The Court opined that while the main object of adoption in the past has been to secure the performance of one's funeral rights and to preserve the continuance of one's lineage, in recent times, the modern adoption theory aims to restore family life to a child deprived of his or her biological family.

Addressing the second issue, the Court opined that it was a fact that absolutely no relief was ever sought by them for the change of surname of the child to that of their deceased son. To that end, the Court observed that "It is settled law that relief not found on pleadings should not be granted. If a Court considers or grants a relief for which no prayer or pleading was made depriving the respondent of an opportunity to oppose or resist such relief, it would lead to miscarriage of justice."

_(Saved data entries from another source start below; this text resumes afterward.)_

Fatty Acid Degradation in an organism or community that the file does not name
Subsystem of outputA (diCenzo-GC/Tn-Core), a genome-scale metabolic model of an organism or community that the file does not name. It holds 4 reactions and 12 genes.
The model file names no subsystems; reactions are grouped by the subsystem or pathway that their identifiers have in BiGG, VMH, KEGG or MetaCyc.

- (S)-3-Hydroxybutyryl-CoA ⇌ (R)-3-Hydroxybutanoyl-CoA in the cytosol. (S)-3-Hydroxybutanoyl-CoA 3-epimerase (EC 5.1.2.3), encoded by smc02227.
- NAD + (S)-3-Hydroxybutyryl-CoA ⇌ H+ + NADH + Acetoacetyl-CoA in the cytosol. (S)-3-Hydroxybutanoyl-CoA:NAD+ oxidoreductase (EC 1.1.1.211, 1.1.1.35), encoded by (smc01638 or smc02227) and smc02227.
- 2 Acetyl-CoA ⇌ CoA + Acetoacetyl-CoA in the cytosol. Acetyl-CoA:acetyl-CoA C-acetyltransferase (EC 2.3.1.9), encoded by (smc00262 or smc02228 or smc00966) or (smb20589 or smc02228 or smc00966 or sma1450 or smc03879).
- (S)-3-Hydroxybutyryl-CoA ⇌ H2O + Crotonyl-CoA in the cytosol. (S)-3-Hydroxybutanoyl-CoA hydro-lyase (EC 4.2.1.-, 4.2.1.17, 4.2.1.55), encoded by smb21633 or smc01806 or smc01669 or smc00976.
Alternate Carbon
- D-Mannose ⇌ D-Glucose in the cytosol. Manose epimerase, encoded by k141_48_53.

Terpenoid backbone biosynthesis
- 2-C-methyl-D-erythritol 2,4-cyclodiphosphate + Reduced ferredoxin + H+ ⇌ Oxidized ferredoxin + 1-hydroxy-2-methyl-2-(E)-butenyl 4-diphosphate + H2O in the cytosol. MECDPDH4E, encoded by k141_59_64.
- 2-C-methyl-D-erythritol 2,4-cyclodiphosphate + NADPH → 1-hydroxy-2-methyl-2-(E)-butenyl 4-diphosphate + H2O + NADP+ in the cytosol. 2C-methyl-D-erythritol 2,4 cyclodiphosphate dehydratase, encoded by k141_59_64.

Inositol phosphate metabolism
- D-Glucose 6-phosphate ⇌ 1D-myo-Inositol 3-phosphate in the cytosol. 1D-myo-inositol-3-phosphate lyase (isomerizing) (EC 5.5.1.4), no gene assigned.
- H2O + 1D-myo-Inositol 3-phosphate → Myo-Inositol + Phosphate in the cytosol. 1D-myo-Inositol 3-phosphate phosphohydrolase (EC 3.1.3.25), encoded by k141_50_56.

Propanoate metabolism
- CoA + (S)-Methylmalonate semialdehyde + NAD+ → CO2 + NADH + Propanoyl-CoA in the cytosol. (S)-Methylmalonate semialdehyde:NAD+ oxidoreductase (CoA-propanoylating) (EC 1.2.1.27), no gene assigned.
- ATP + Bicarbonate + Propanoyl-CoA → ADP + H+ + (S)-Methylmalonyl-CoA + Phosphate in the cytosol. Propionyl-CoA carboxylase (EC 6.4.1.3), encoded by k141_11_12 or (k141_11_12 and k141_11_13).

Sulfur metabolism
- Methanethiol + 3 H2O + 3 NADP+ ⇌ 4 H+ + Methanesulfonate + 3 NADPH in the cytosol. Metanesulfonate reductase  NADPH2 (EC 1.8.2.2), no gene assigned.
- 2 H+ + Adenosine 3',5'-bisphosphate + Sulfate ⇌ H2O + 3'-Phosphoadenylyl sulfate in the cytosol. PAPSSH (EC 3.6.2.2), no gene assigned.

Channel-type facilitator
- Nitrite [cytosol] ⇌ Nitrite [extracellular space]. Nitrite transport, extracellular, no gene assigned.
- Zinc [extracellular space] → Zinc [cytosol]. Cation Diffusion Facilitator (Cdf) Tcdb:2.A.4.2.3, encoded by k141_65_44.

Other
- H+ + Ammonia ⇌ Ammonium in the cytosol. Ammomnium proton dissociation, encoded by spontaneous.

NO3 transport
- Nitrate [extracellular space] ⇌ Nitrate [cytosol]. Nitrate transport, extracellular, no gene assigned.

Biomass and maintenance functions
- ATP + H2O → ADP + H+ + Phosphate in the cytosol. Nucleoside-triphosphatase (ATP) (EC 3.6.1.15, 3.6.1.3, 3.6.1.5, 3.6.1.8, 3.6.3.1, 3.6.3.10, 3.6.3.11, 3.6.3.12, 3.6.3.14, 3.6.3.15, 3.6.3.16, 3.6.3.17, 3.6.3.18, 3.6.3.19, 3.6.3.2, 3.6.3.20, 3.6.3.21, 3.6.3.22, 3.6.3.23, 3.6.3.24, 3.6.3.25, 3.6.3.26, 3.6.3.27, 3.6.3.28, 3.6.3.29, 3.6.3.3, 3.6.3.30, 3.6.3.31, 3.6.3.32, 3.6.3.33, 3.6.3.34, 3.6.3.35, 3.6.3.36, 3.6.3.37, 3.6.3.38, 3.6.3.39, 3.6.3.4, 3.6.3.40, 3.6.3.41, 3.6.3.42, 3.6.3.43, 3.6.3.44, 3.6.3.46, 3.6.3.47, 3.6.3.48, 3.6.3.49, 3.6.3.5, 3.6.3.50, 3.6.3.51, 3.6.3.52, 3.6.3.53, 3.6.3.54, 3.6.3.6, 3.6.3.7, 3.6.3.8, 3.6.3.9, 3.6.4.1, 3.6.4.10, 3.6.4.11, 3.6.4.12, 3.6.4.13, 3.6.4.2, 3.6.4.3, 3.6.4.4, 3.6.4.5, 3.6.4.6, 3.6.4.7, 3.6.4.8, 3.6.4.9), encoded by k141_46_20.
- ATP + H2O → ADP + H+ + Phosphate in the cytosol. ATP maintenance requirement (EC 3.6.1.15, 3.6.1.3, 3.6.1.5), no gene assigned.

Nitrite metabolism
- Nitrate + Reduced thioredoxin → H2O + Nitrite + Oxidized thioredoxin in the cytosol. NTRARz, encoded by k141_70_34.

ORN transport
- ATP [cytosol] + H2O [cytosol] + Ornithine [extracellular space] → ADP [cytosol] + H+ [cytosol] + Ornithine [cytosol] + Phosphate [cytosol]. Ornithine transport via ABC system (EC 3.6.3.21), encoded by k141_59_45.

TCA cycle
- ATP + Bicarbonate + Pyruvate → ADP + H+ + Oxaloacetate + Phosphate in the cytosol. Pyruvate carboxylase (EC 6.4.1.1), encoded by k141_11_13.
- Dihydrolipoamide + NAD+ → H+ + Lipoamide + NADH in the cytosol. Pyruvate dehydrogenase (dihydrolipoamide dehydrogenase) reversible (EC 1.8.1.4), encoded by k141_30_72 or k141_58_81.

Relying on judgments like Messrs. Trojan & Co. Ltd. Vs. Rm.N.N. Nagappa Chettia and Bharat Amratlal Kothari & Anr. Vs. Dosukhan Samadkhan Sindhi & Ors., the Court held that the High Court had traversed beyond pleadings and therefore, such directions were liable to be set aside.

To that end, the Apex Court ordered that the directions of the High Court regarding the surname of the child must be set aside, and the appeals were allowed in part. The parties were ordered to bear their own costs and expenses incurred in the appeals.